= Setback (land use) =

Required distance in front of a building

In land use, a setback is the minimum distance which a building or other structure must be set back from a street or road, a river or other stream, a shore or flood plain, or any other place which is deemed to need protection. Depending on the jurisdiction, other things like fences, landscaping, septic tanks, and various potential hazards or nuisances might be regulated and prohibited by setback lines. Setbacks along state, provincial, or federal highways may also be set in the laws of the state or province, or the federal government.

Local governments create setbacks through ordinances, zoning restrictions, and Building Codes, usually for reasons of public policy such as safety, privacy, and environmental protection.

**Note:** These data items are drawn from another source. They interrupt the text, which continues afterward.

LAMP1 (112610643): lysosome-associated membrane glycoprotein 1 isoform X1 [K06528]
LAMP2 (112615539): lysosome-associated membrane glycoprotein 2 isoform X1 [K06528]
MSR1 (112630303): macrophage scavenger receptor 1 [K06558]
MRC2 (112609548): mannose receptor, C type [K06560]
MRC1 (112631414): mannose receptor, C type [K06560]
PLA2R1 (112636603): mannose receptor, C type [K06560]
ITGB5 (112618319): integrin beta-5 isoform X1 [K06588]
112616913: class I histocompatibility antigen, Gogo-B*0103 alpha chain-like isoform X1 [K06751]
112616914: HLA class I histocompatibility antigen, Cw-12 alpha chain-like [K06751]
112617631: HLA class I histocompatibility antigen, A-74 alpha chain-like [K06751]
112617695: HLA class I histocompatibility antigen, B-14 alpha chain-like [K06751]
112617731: HLA class I histocompatibility antigen, A-11 alpha chain-like isoform X1 [K06751]
112617747: class I histocompatibility antigen, Gogo-B*0101 alpha chain-like isoform X1 [K06751]
112617766: HLA class I histocompatibility antigen, B-40 alpha chain-like [K06751]
112617801: HLA class I histocompatibility antigen, B-14 alpha chain-like isoform X1 [K06751]
112617929: class I histocompatibility antigen, Gogo-B*0103 alpha chain-like [K06751]
112617939: mamu class I histocompatibility antigen, alpha chain F isoform X1 [K06751]
112622167: LOW QUALITY PROTEIN: patr class I histocompatibility antigen, A-108 alpha chain-like [K06751]
112622184: popy class I histocompatibility antigen, alpha chain E-like isoform X1 [K06751]
112622185: popy class I histocompatibility antigen, alpha chain E-like isoform X1 [K06751]
112622400: HLA class I histocompatibility antigen, A-3 alpha chain isoform X1 [K06751]
112622401: class I histocompatibility antigen, Gogo-B*0101 alpha chain isoform X1 [K06751]
112622403: HLA class I histocompatibility antigen, B-14 alpha chain isoform X1 [K06751]
112622405: HLA class I histocompatibility antigen, A-11 alpha chain-like isoform X1 [K06751]
112622406: class I histocompatibility antigen, Gogo-B*0102 alpha chain-like isoform X1 [K06751]
112622407: class I histocompatibility antigen, Gogo-B*0101 alpha chain-like isoform X1 [K06751]
112622412: HLA class I histocompatibility antigen, B-14 alpha chain-like isoform X1 [K06751]
112622432: LOW QUALITY PROTEIN: class I histocompatibility antigen, Gogo-B*0103 alpha chain-like [K06751]
112622042: MHC class II antigen [K06752]
112622043: MHC class II antigen [K06752]
112622088: MHC class II antigen [K06752]
112622413: MHC class II antigen [K06752]
112622414: MHC class II antigen [K06752]
112622415: MHC class II antigen [K06752]
112622416: MHC class II antigen [K06752]
112622558: MHC class II antigen [K06752]
112622838: MHC class II antigen [K06752]
112622959: MHC class II antigen [K06752]
112623006: MHC class II antigen [K06752]
112623007: MHC class II antigen [K06752]
112623510: MHC class II antigen [K06752]
112623518: MHC class II antigen [K06752]
112623519: MHC class II antigen [K06752]
SEC61G (112620846): protein transport protein Sec61 subunit gamma [K07342]
112616918: tubulin alpha-8 chain isoform X1 [K07374]
TUBA8 (112617351): tubulin alpha-8 chain isoform X1 [K07374]
112617799: tubulin alpha-1A chain-like isoform X1 [K07374]
TUBAL3 (112631713): tubulin alpha chain-like 3 [K07374]
112632789: tubulin alpha-3 chain [K07374]
TUBA1B (112635292): tubulin alpha-1B chain isoform X1 [K07374]
TUBA3E (112636173): tubulin alpha-3E chain [K07374]
TUBA4A (112636729): tubulin alpha-4A chain isoform X1 [K07374]
TUBB4B (112607625): tubulin beta-4B chain isoform X1 [K07375]
TUBB6 (112611258): tubulin beta-6 chain isoform X1 [K07375]
TUBB4A (112611874): tubulin beta-4A chain isoform X1 [K07375]
TUBB3 (112614015): tubulin beta-3 chain isoform X1 [K07375]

Neighborhood developers may create setback lines (usually defined in Covenants & Restrictions, and set forth in official neighborhood maps) to ensure uniform appearance in the neighborhood and prevent houses from crowding adjacent structures or streets. In some cases, building ahead of a setback line may be permitted through special approval.

==Overview==
Homes usually have a setback from the property boundary, so that they cannot be placed close together. Setbacks may also allow for public utilities to access the buildings, and for access to utility meters. In some municipalities, setbacks are based on street right-of-ways, and not the front property line. Nonetheless, many of the world's cities, such as those built in the US before 1916 and the beginnings of zoning in the United States, do not employ setbacks. Zoning –and laws pertaining to site development, such as setbacks for front lawns– has been criticized recently by urban planners (most notably Jane Jacobs) for the role that these laws have played in producing urban sprawl and automobile-dependent, low-density cities.

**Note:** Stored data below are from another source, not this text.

Nicotinate and nicotinamide metabolism - Sulfolobales archaeon HS-7
KEGG pathway sahs00760
Organism: Sulfolobales archaeon HS-7 (Prokaryotes > Archaea > Thermoproteota > unclassified Sulfolobales)
Class: Metabolism > Metabolism of cofactors and vitamins

Reactions
  Nicotinate D-ribonucleotide <=> Deamino-NAD+. ATP + Nicotinate D-ribonucleotide <=> Diphosphate + Deamino-NAD+ (R03005, EC 2.7.7.1). Catalysed by nicotinamide-nucleotide adenylyltransferase: HS7_07870.
  Deamino-NAD+ => NAD+. ATP + Deamino-NAD+ + Ammonia <=> AMP + Diphosphate + NAD+ (R00189, EC 6.3.1.5). Catalysed by NAD+ synthase: HS7_21110.
  Nicotinate D-ribonucleotide <=> Nicotinate. Nicotinate D-ribonucleotide + Diphosphate + ADP + Orthophosphate <=> Nicotinate + 5-Phospho-alpha-D-ribose 1-diphosphate + ATP + H2O + H+ (R01724, EC 6.3.4.21). Catalysed by nicotinate phosphoribosyltransferase: HS7_21000.
  Nicotinamide D-ribonucleotide <=> NAD+. ATP + Nicotinamide D-ribonucleotide <=> Diphosphate + NAD+ (R00137, EC 2.7.7.1). Catalysed by nicotinamide-nucleotide adenylyltransferase: HS7_07870.
  NAD+ => NADP+. ATP + NAD+ <=> ADP + NADP+ (R00104, EC 2.7.1.23). Catalysed by NAD+ kinase: HS7_09770.

Compounds on the map
NAD+; NADP+; Pyruvate; Succinate; L-Aspartate; Glycerone phosphate; Fumarate; Nicotinamide; Propanoate; Succinate semialdehyde; Nicotinate; 4-Aminobutanoate; Nicotinamide D-ribonucleotide; Nicotine; Deamino-NAD+; 2,3-Dimethylmaleate; 6-Hydroxynicotinate; (S)-6-Hydroxynicotine; 2,5-Dihydroxypyridine; Nicotinate D-ribonucleotide; 6-Hydroxypseudooxynicotine; Maleic acid; Maleamate; Methylitaconate; 1-Methylnicotinamide; 2-Methyleneglutarate; (R)-6-Hydroxynicotine; 2,6-Dihydroxypyridine; Nicotinamide-beta-riboside; 2,3,6-Trihydroxypyridine; (2R,3S)-2,3-Dimethylmalate; Quinolinate; 6-Oxo-1,4,5,6-tetrahydronicotinate; Nicotinurate; Iminoaspartate; Nicotinate D-ribonucleoside; N1-Methyl-2-pyridone-5-carboxamide; N1-Methyl-4-pyridone-5-carboxamide; 1-Methylpyrrolinium; 2,6-Dihydroxynicotinate; 2,6-Dihydroxypseudooxynicotine; 4-Methylaminobutyrate; 2,6-Dihydroxy-N-methylmyosmine; Blue pigment; 2-Formylglutarate; (R)-Nicotine; (S)-2-(Hydroxymethyl)glutarate; N-Formylmaleamic acid; 4-Oxo-1-(3-pyridyl)-1-butanone; 3-Succinoylpyridine; 6-Hydroxy-3-succinoylpyridine; Pseudooxynicotine; 3,3'-Bipyridine-2,2',5,5',6,6'-hexol; 5-(N-Methyl-4,5-dihydro-1H-pyrrol-2-yl)pyridin-2-ol; N-Methylmyosmine

Related pathways
  Citrate cycle (TCA cycle); Alanine, aspartate and glutamate metabolism; Tryptophan metabolism; Pyruvate metabolism; C5-Branched dibasic acid metabolism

Older houses have smaller setbacks between properties, as walking was a primary mode of transportation and the distance people walked to actual destinations and, eventually, streetcar stops had to be kept short out of necessity. Distances of one to five feet at most are common in neighborhoods built in the United States before 1890, when the electric streetcar first became popular. Most suburbs laid out before 1920 have narrow lots and setbacks of five to fifteen feet between houses. As automobile ownership became common, setbacks increased further because zoning laws required developers to leave large spaces between the house and street.

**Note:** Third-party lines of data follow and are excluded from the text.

One subsystem of EMBL GEMs Flexilinea flocculi TC1, a genome-scale metabolic model of Flexilinea flocculi TC1: 44 reactions and 32 genes.
The model file names no subsystems; reactions are grouped by the subsystem or pathway that their identifiers have in BiGG, VMH, KEGG or MetaCyc.

1. Acyl-[acyl-carrier-protein] synthetase (n-C14:0), EC 6.2.1.20
   Acyl carrier protein + ATP + Tetradecanoate (n-C14:0) → AMP + Myristoyl-ACP (n-C14:0ACP) + Diphosphate  (cytosol)

2. Acyl-[acyl-carrier-protein] synthetase  (n-C16:0), EC 6.2.1.20
   Acyl carrier protein + ATP + Hexadecanoate (n-C16:0) → AMP + Palmitoyl-ACP (n-C16:0ACP) + Diphosphate  (cytosol)

3. Acyl-[acyl-carrier-protein] synthetase  (n-C18:1)
   Acyl carrier protein + ATP + Octadecenoate (n-C18:1) → AMP + Cis-octadec-11-enoyl-[acyl-carrier protein] (n-C18:1) + Diphosphate  (cytosol)

4. Acyl-[acyl-carrier-protein] synthetase  (n-C18:0), EC 6.2.1.20
   Acyl carrier protein + ATP + Octadecanoate (n-C18:0) → AMP + Octadecanoyl-ACP (n-C18:0ACP) + Diphosphate  (cytosol)

5. Acyl-[acyl-carrier-protein] synthetase  (n-C12:0), EC 6.2.1.
   Acyl carrier protein + ATP + Dodecanoate (n-C12:0) → AMP + Dodecanoyl-ACP (n-C12:0ACP) + Diphosphate  (cytosol)

6. D-alanine-D-alanine ligase (reversible), EC 6.3.2.4
   2 D-Alanine + ATP ⇌ ADP + D-Alanyl-D-alanine + H+ + Phosphate  (cytosol)
   Genes: WP_062283469.1

7. UDP-N-acetylmuramoyl-L-alanyl-D-glutamyl-meso-2,6-diaminopimeloyl-D-alanyl-D-alanine synthetase, EC 6.3.2.10
   D-Alanyl-D-alanine + ATP + UDP-N-acetylmuramoyl-L-alanyl-D-gamma-glutamyl-meso-2,6-diaminopimelate → ADP + H+ + Phosphate + UDP-N-acetylmuramoyl-L-alanyl-D-glutamyl-meso-2,6-diaminopimeloyl-D-alanyl-D-alanine  (cytosol)
   Genes: WP_062283573.1

8. Phospho-N-acetylmuramoyl-pentapeptide-transferase (meso-2,6-diaminopimelate), EC 2.7.8.13
   Undecaprenyl phosphate + UDP-N-acetylmuramoyl-L-alanyl-D-glutamyl-meso-2,6-diaminopimeloyl-D-alanyl-D-alanine → Undecaprenyl-diphospho-N-acetylmuramoyl-L-alanyl-D-glutamyl-meso-2,6-diaminopimeloyl-D-alanyl-D-alanine + UMP  (cytosol)
   Genes: WP_062283576.1

9. UDP-N-acetylglucosamine-N-acetylmuramyl-(pentapeptide)pyrophosphoryl-undecaprenol N-acetylglucosamine transferase, EC 2.4.1.227
   UDP-N-acetyl-D-glucosamine + Undecaprenyl-diphospho-N-acetylmuramoyl-L-alanyl-D-glutamyl-meso-2,6-diaminopimeloyl-D-alanyl-D-alanine → H+ + Undecaprenyl-diphospho-N-acetylmuramoyl-(N-acetylglucosamine)-L-ala-D-glu-meso-2,6-diaminopimeloyl-D-ala-D-ala + UDP  (cytosol)
   Genes: WP_062282551.1 or WP_082174816.1

10. Ethanolamine ammonia-lyase, EC 4.3.1.7
   Ethanolamine → Acetaldehyde + Ammonium  (cytosol)

11. Fatty-acid-CoA ligase (tetradecenoate transport via vectoral Co-A coupling)
   ATP [cytosol] + CoA [cytosol] + H+ [periplasm] + Tetradecenoate (n-C14:1) [periplasm] → AMP [cytosol] + H+ [cytosol] + Diphosphate [cytosol] + Tetradecenoyl-CoA (n-C14:1CoA) [cytosol]

12. Fatty-acid-CoA thioesterase (tetradecenoate)
   H2O + Tetradecenoyl-CoA (n-C14:1CoA) → CoA + H+ + Tetradecenoate (n-C14:1)  (cytosol)

13. Fatty-acid-CoA ligase (hexadecenoate transport via vectoral Co-A coupling)
   ATP [cytosol] + CoA [cytosol] + H+ [periplasm] + Hexadecenoate (n-C16:1) [periplasm] → AMP [cytosol] + H+ [cytosol] + Hexadecenoyl-CoA (n-C16:1CoA) [cytosol] + Diphosphate [cytosol]

14. Fatty-acid-CoA thioesterase (hexadecenoate)
   H2O + Hexadecenoyl-CoA (n-C16:1CoA) → CoA + H+ + Hexadecenoate (n-C16:1)  (cytosol)

15. Acyl-[acyl-carrier-protein] synthetase  (n-C16:1)
   Acyl carrier protein + ATP + Hexadecenoate (n-C16:1) → AMP + Cis-hexadec-9-enoyl-[acyl-carrier protein] (n-C16:1) + Diphosphate  (cytosol)

16. Glucosamine-1-phosphate N-acetyltransferase, EC 2.3.1.157
   Acetyl-CoA + D-Glucosamine 1-phosphate → N-Acetyl-D-glucosamine 1-phosphate + CoA + H+  (cytosol)
   Genes: WP_062276878.1 or WP_062281837.1

17. UDP-N-acetylglucosamine diphosphorylase, EC 2.7.7.23
   N-Acetyl-D-glucosamine 1-phosphate + H+ + UTP → Diphosphate + UDP-N-acetyl-D-glucosamine  (cytosol)
   Genes: WP_062276878.1 or WP_062281837.1

18. UDP-N-acetylglucosamine 1-carboxyvinyltransferase, EC 2.5.1.7
   Phosphoenolpyruvate + UDP-N-acetyl-D-glucosamine → Phosphate + UDP-N-acetyl-3-O-(1-carboxyvinyl)-D-glucosamine  (cytosol)
   Genes: WP_062279665.1

19. UDP-N-acetylenolpyruvoylglucosamine reductase, EC 1.3.1.98
   H+ + NADPH + UDP-N-acetyl-3-O-(1-carboxyvinyl)-D-glucosamine → NADP+ + UDP-N-acetylmuramate  (cytosol)

20. UDP-N-acetylmuramoyl-L-alanine synthetase, EC 6.3.2.8
   L-Alanine + ATP + UDP-N-acetylmuramate → ADP + H+ + Phosphate + UDP-N-acetylmuramoyl-L-alanine  (cytosol)
   Genes: WP_062283590.1

21. UDP-N-acetylmuramoyl-L-alanyl-D-glutamate synthetase, EC 6.3.2.9
   ATP + D-Glutamate + UDP-N-acetylmuramoyl-L-alanine → ADP + H+ + Phosphate + UDP-N-acetylmuramoyl-L-alanyl-D-glutamate  (cytosol)
   Genes: WP_082174815.1

22. UDP-N-acetylmuramoyl-L-alanyl-D-glutamyl-meso-2,6-diaminopimelate synthetase, EC 6.3.2.13
   Meso-2,6-Diaminoheptanedioate + ATP + UDP-N-acetylmuramoyl-L-alanyl-D-glutamate → ADP + H+ + Phosphate + UDP-N-acetylmuramoyl-L-alanyl-D-gamma-glutamyl-meso-2,6-diaminopimelate  (cytosol)
   Genes: WP_062283909.1

23. Alpha-D-glucose cytidylyltransferase, EC 2.7.7.33
   CTP + D-Glucose 1-phosphate + H+ ⇌ Diphosphate + CDP-glucose  (cytosol)
   Genes: WP_062277913.1

24. CDP glucose 4 6 dehydratase, EC 4.2.1.45
   CDP-glucose → H2O + CDP-4-dehydro-6-deoxy-D-glucose  (cytosol)

25. CDP 4 dehydro 6 deoxyglucose reductase
   H+ + NADH + CDP-4-dehydro-6-deoxy-D-glucose → H2O + NAD+ + CDP-4-dehydro-3-6-dideoxy-D-glucose  (cytosol)

26. CDP abequose synthase
   H+ + NADH + CDP-4-dehydro-3-6-dideoxy-D-glucose → NAD+ + CDP-abequose  (cytosol)

27. Abequosyl transferase
   CDP-abequose + Undecaprenyl diphosphate galactose-rhamnose-mannose → CDP + H+ + Undecaprenyl diphosphate galactose-rhamnose-mannose-abequose  (cytosol)

28. O-antigen Acetyl-Transferase
   Acetyl-CoA + Undecaprenyl diphosphate galactose-rhamnose-mannose-abequose → CoA + Undecaprenyl diphosphate galactose-rhamnose-mannose-abequose-acetyl  (cytosol)

29. Glucose-1-phosphate thymidylyltransferase, EC 2.7.7.24
   DTTP + D-Glucose 1-phosphate + H+ → DTDPglucose + Diphosphate  (cytosol)
   Genes: WP_062277913.1 or WP_062277922.1 or WP_062277944.1

30. DTDPglucose 4,6-dehydratase, EC 4.2.1.46
   DTDPglucose → DTDP-4-dehydro-6-deoxy-D-glucose + H2O  (cytosol)
   Genes: WP_062277926.1 or WP_062277941.1 or WP_062279592.1 or WP_062280819.1 or WP_062284124.1

31. DTDP-4-dehydrorhamnose 3,5-epimerase, EC 5.1.3.13
   DTDP-4-dehydro-6-deoxy-D-glucose → DTDP-4-dehydro-6-deoxy-L-mannose  (cytosol)
   Genes: WP_062277908.1 or WP_062277929.1

32. DTDP-4-dehydrorhamnose reductase, EC 1.1.1.133
   DTDP-4-dehydro-6-deoxy-L-mannose + H+ + NADPH → DTDP-L-rhamnose + NADP+  (cytosol)
   Genes: WP_062277919.1 or WP_062283746.1

33. Rhamnosyl transferase
   DTDP-L-rhamnose + Undecaprenyl diphosphate galactose → DTDP + H+ + Undecaprenyl diphosphate galactose-rhamnose  (cytosol)

34. Mannosyl transferase
   GDP-D-mannose + Undecaprenyl diphosphate galactose-rhamnose → GDP + H+ + Undecaprenyl diphosphate galactose-rhamnose-mannose  (cytosol)

35. UTP-glucose-1-phosphate uridylyltransferase (irreversible), EC 2.7.7.9
   D-Glucose 1-phosphate + H+ + UTP → Diphosphate + UDPglucose  (cytosol)
   Genes: WP_062277353.1

36. UDPglucose 6-dehydrogenase, EC 1.1.1.22
   H2O + 2 NAD+ + UDPglucose → 3 H+ + 2 NADH + UDP-D-glucuronate  (cytosol)
   Genes: WP_062277489.1 or WP_062279872.1

37. Glutamine-fructose-6-phosphate transaminase, EC 2.6.1.16
   D-Fructose 6-phosphate + L-Glutamine → D-Glucosamine 6-phosphate + L-Glutamate  (cytosol)
   Genes: WP_062283407.1

38. Phosphoglucosamine mutase, EC 5.4.2.10
   D-Glucosamine 1-phosphate ⇌ D-Glucosamine 6-phosphate  (cytosol)

39. Glutamate racemase, EC 5.1.1.3
   D-Glutamate ⇌ L-Glutamate  (cytosol)
   Genes: WP_062278212.1

40. Undecaprenyl-diphosphatase
   H2O + Undecaprenyl diphosphate → H+ + Phosphate + Undecaprenyl phosphate  (cytosol)
   Genes: WP_062277847.1 or WP_062278984.1

41. Undecaprenol-phosphate galactosephosphotransferase
   2 H+ + Undecaprenyl phosphate + UDPgalactose → UMP + Undecaprenyl diphosphate galactose  (cytosol)

42. Undecaprenyl-diphosphatase (periplasm)
   H2O + Undecaprenyl diphosphate → H+ + Phosphate + Undecaprenyl phosphate  (extracellular space)
   Genes: WP_062278984.1

43. GDP-mannose phyrophosphatase, EC 3.6.1.21
   GDP-D-mannose + H2O → GMP + 2 H+ + D-Mannose 1-phosphate  (cytosol)

44. Mannose-1-phosphate guanylyltransferase (GDP), EC 2.7.7.22
   GDP + H+ + D-Mannose 1-phosphate → GDP-D-mannose + Phosphate  (cytosol)
   Genes: WP_062283473.1 or WP_082174727.1

Genes: WP_062283469.1, WP_062276878.1, WP_062281837.1, WP_062277913.1, WP_062277922.1, WP_062277944.1, WP_062277353.1, WP_062283407.1, WP_062278212.1, WP_062283473.1, WP_082174727.1, WP_062283576.1, WP_062277908.1, WP_062277929.1, WP_062277919.1, WP_062283746.1, WP_062277926.1, WP_062277941.1, WP_062279592.1, WP_062280819.1, WP_062284124.1, WP_062283909.1, WP_062279665.1, WP_062282551.1, WP_082174816.1, WP_082174815.1, WP_062283590.1, WP_062277847.1, WP_062278984.1, WP_062277489.1, WP_062279872.1, WP_062283573.1

Subsystem: Cell Envelope Biosynthesis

Recently, in some areas of the United States, setback requirements have been lowered so as to permit new homes and other structures to be closer to the street, one facet of the low impact development urban design movement. This permits a more usable rear yard and limits new impervious surface areas for the purposes of stormwater infiltration.

Mailboxes, on the other hand, often have a maximum setback instead of a minimum one. A postal administration or postmaster may mandate that if a mailbox on a street is too far from the curb for the letter carrier to insert mail, without having to get out of the vehicle, the mail may not be delivered to that address at all until the situation is corrected.

==Setbacks in Canada==
British Columbia uses a minimum setback of 4.5 metres (15 feet) of any building, mobile home, retaining wall, or other structure from all highway rights-of-way under the jurisdiction of the Ministry of Transportation and Infrastructure unless the building has access from another street, in which case the allowed setback is 3 metres (10 feet).